Abstract

Aortic branch malperfusion complicates up to one-third of acute type A aortic dissection (ATAAD), and it is a strong predictor of poor outcomes. We analyzed our results for the surgical management of this high-risk cohort. We queried our aortic database for consecutive patients undergoing ATAAD repair. Those presenting with malperfusion were compared with those without. Outcomes were compared using univariate and multivariate analysis. From 1997 to 2019, a total of336 patients underwent ATAAD repair.
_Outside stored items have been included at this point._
Organism: Homo sapiens
Source: Harmonizome dataset Pathway Commons Protein-Protein Interactions
Set type: interacting protein
Association: protein-protein associations from low-throughput or high-throughput protein-protein interaction data
Measurement: association by data aggregation

Genes (194):
ABRAXAS1, ABRAXAS2, ALB, ALMS1, AMER1, AMOTL1, AMOTL2, ANAPC1, ANAPC5, AP3M1, APC, ATG2A, ATG2B, ATP5MK, ATP5PO, AURKA, BABAM1, BABAM2, BAG2, BARD1, BRCC3, CACYBP, CAPZA1, CAPZB, CASK,
CCDC77, CCDC88C, CCNA2, CDK1, CEP192, CEP295, CEP72, CEP85, CEP89, CHEK1, CIAO2B, CIRBP, CLPB, CNTROB, COPS2, CPNE1, CTNNB1, CUL3, DDX39A, DLG5, DNAJA1, DNAJA2, DNAJB1, DPY30, DSG1,
EIF3I, EME1, ENTR1, ERC1, ERP44, F7, FAM234B, FBXO25, FLNA, FLNC, FRMD5, FXR2, GAK, GALK1, GLA, GNAI3, GPHN, GYG1, HRNR, HSF2, HSPA1B, HSPA4, HSPA8, HSPBP1, IQGAP2,
KBTBD7, KRT31, KRT33B, KRT35, KRT36, KRT8, KRT85, LATS2, LIN7C, LLGL1, LLGL2, LRRK1, LRRK2, LZTS2, MAD1L1, MAD2L1, MAP3K1, MAP3K3, MAX, MIA3, MLF2, MMS19, MOG, MPDZ, MPHOSPH9,
MUS81, MYCBP, NAE1, NDUFAF3, NINL, NMD3, NOP53, NOTCH1, NOTCH2, NPEPPS, NRCAM, NRDC, NUDC, NUP155, NUP160, OAT, OFD1, OTUD4, PALS1, PARD3, PARD6B, PARD6G, PATJ, PCM1, PFAS,
PHB1, PHB2, PHLDB2, PKP4, PLK1, PPFIA1, PPFIBP1, PRKAR1A, PRKCI, PRKCZ, PRKN, PSMD2, PTGES3, RAB1A, RAB5C, RAD18, RAN, RASAL2, RCN2, RFC4, RPS17, SEC16A, SEC61B, SEH1L, SIPA1L1,
SIPA1L3, SLC25A1, SLC25A12, SLC25A13, SLC25A22, SLX1B, SLX4, SMN2, SNCA, SOX2, SPTLC2, SQSTM1, SRPX, SSU72, STIP1, STUB1, STXBP4, SUGT1, SUPT5H, TANC2, TCHP, TERF2, TERF2IP, THNSL1, TIMM13,
TIPRL, TNRC6B, TRIM27, TRIM37, TRMT61A, TTC4, TUBA1A, TUBA1C, UBA3, UBC, UIMC1, USP54, VARS1, WDR45, WDR48, YWHAB, YWHAG, YWHAH, YWHAQ

Set: BAG5
BCL2-associated athanogene 5. The protein encoded by this gene is a member of the BAG1-related protein family. BAG1 is an anti-apoptotic protein that functions through interactions with a variety of cell apoptosis and growth related proteins including BCL-2, Raf-protein kinase, steroid hormone receptors, growth factor receptors and members of the heat shock protein 70 kDa family. This protein contains a BAG domain near the C-terminus, which could bind and inhibit the chaperone activity of Hsc70/Hsp70. Three transcript variants encoding two different isoforms have been found for this gene. [provided by RefSeq, Jul 2008] (NCBI Entrez Gene Database, 9529)
Link: http://www.ncbi.nlm.nih.gov/gene/9529
# actinin binding

Organism: Homo sapiens
Source: Harmonizome dataset GO Molecular Function Annotations 2023
Set type: molecular function
Association: gene-molecular function associations from curated gene annotations
Measurement: association by literature curation

Interacting selectively and non-covalently with actinin, any member of a family of proteins that crosslink F-actin. (Gene Ontology, GO_0042805)

Genes (21):
CACNA1C, CACNA1D, CSRP1, CSRP2, CSRP3, DAG1, KCNA5, KCNN2, MAGI1, MYOT, NFKB1, PDLIM4, PDLIM5, PKD2, PKD2L1, PPARG, PROM1, RARA, RELA, SYNPO2, TTN

Link: http://amigo.geneontology.org/amigo/term/GO:0042805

A total of 97 ATAAD patients presented with malperfusion. Malperfusion patients were more likely to be male (54.8% vs. 75.3%; p = .001), have had a prior myocardial infarction (11.9% vs. 26.8%; p = .001), to present with preoperative renal dysfunction (22.2% vs. 54.6%; p < .001), and to present with shock (12.6% vs. 28.9%; p = .001). The malperfusion group more often underwent coronary artery bypass grafting(5.4% vs. 24.7%; p < .001), and required additional noncardiac procedures 10.3% of the time. Operative mortality (0.8% vs. 15.5%; p < .001) and major adverse events (MAEs) (7.6% vs. 20.6%; p = .001) were both greater for the malperfusion patients. Ejection fraction, diabetes, and malperfusion were predictors of MAEs. Cerebral, coronary, mesenteric, and multiple vascular bed malperfusion were predictors of MAEs, while extremity, renal, and spinal were not. Improving outcomes for this high-risk cohort requires rapid diagnosis and reversal of ischemia while minimizing the risk of aortic rupture, irrespective of the strategic approach.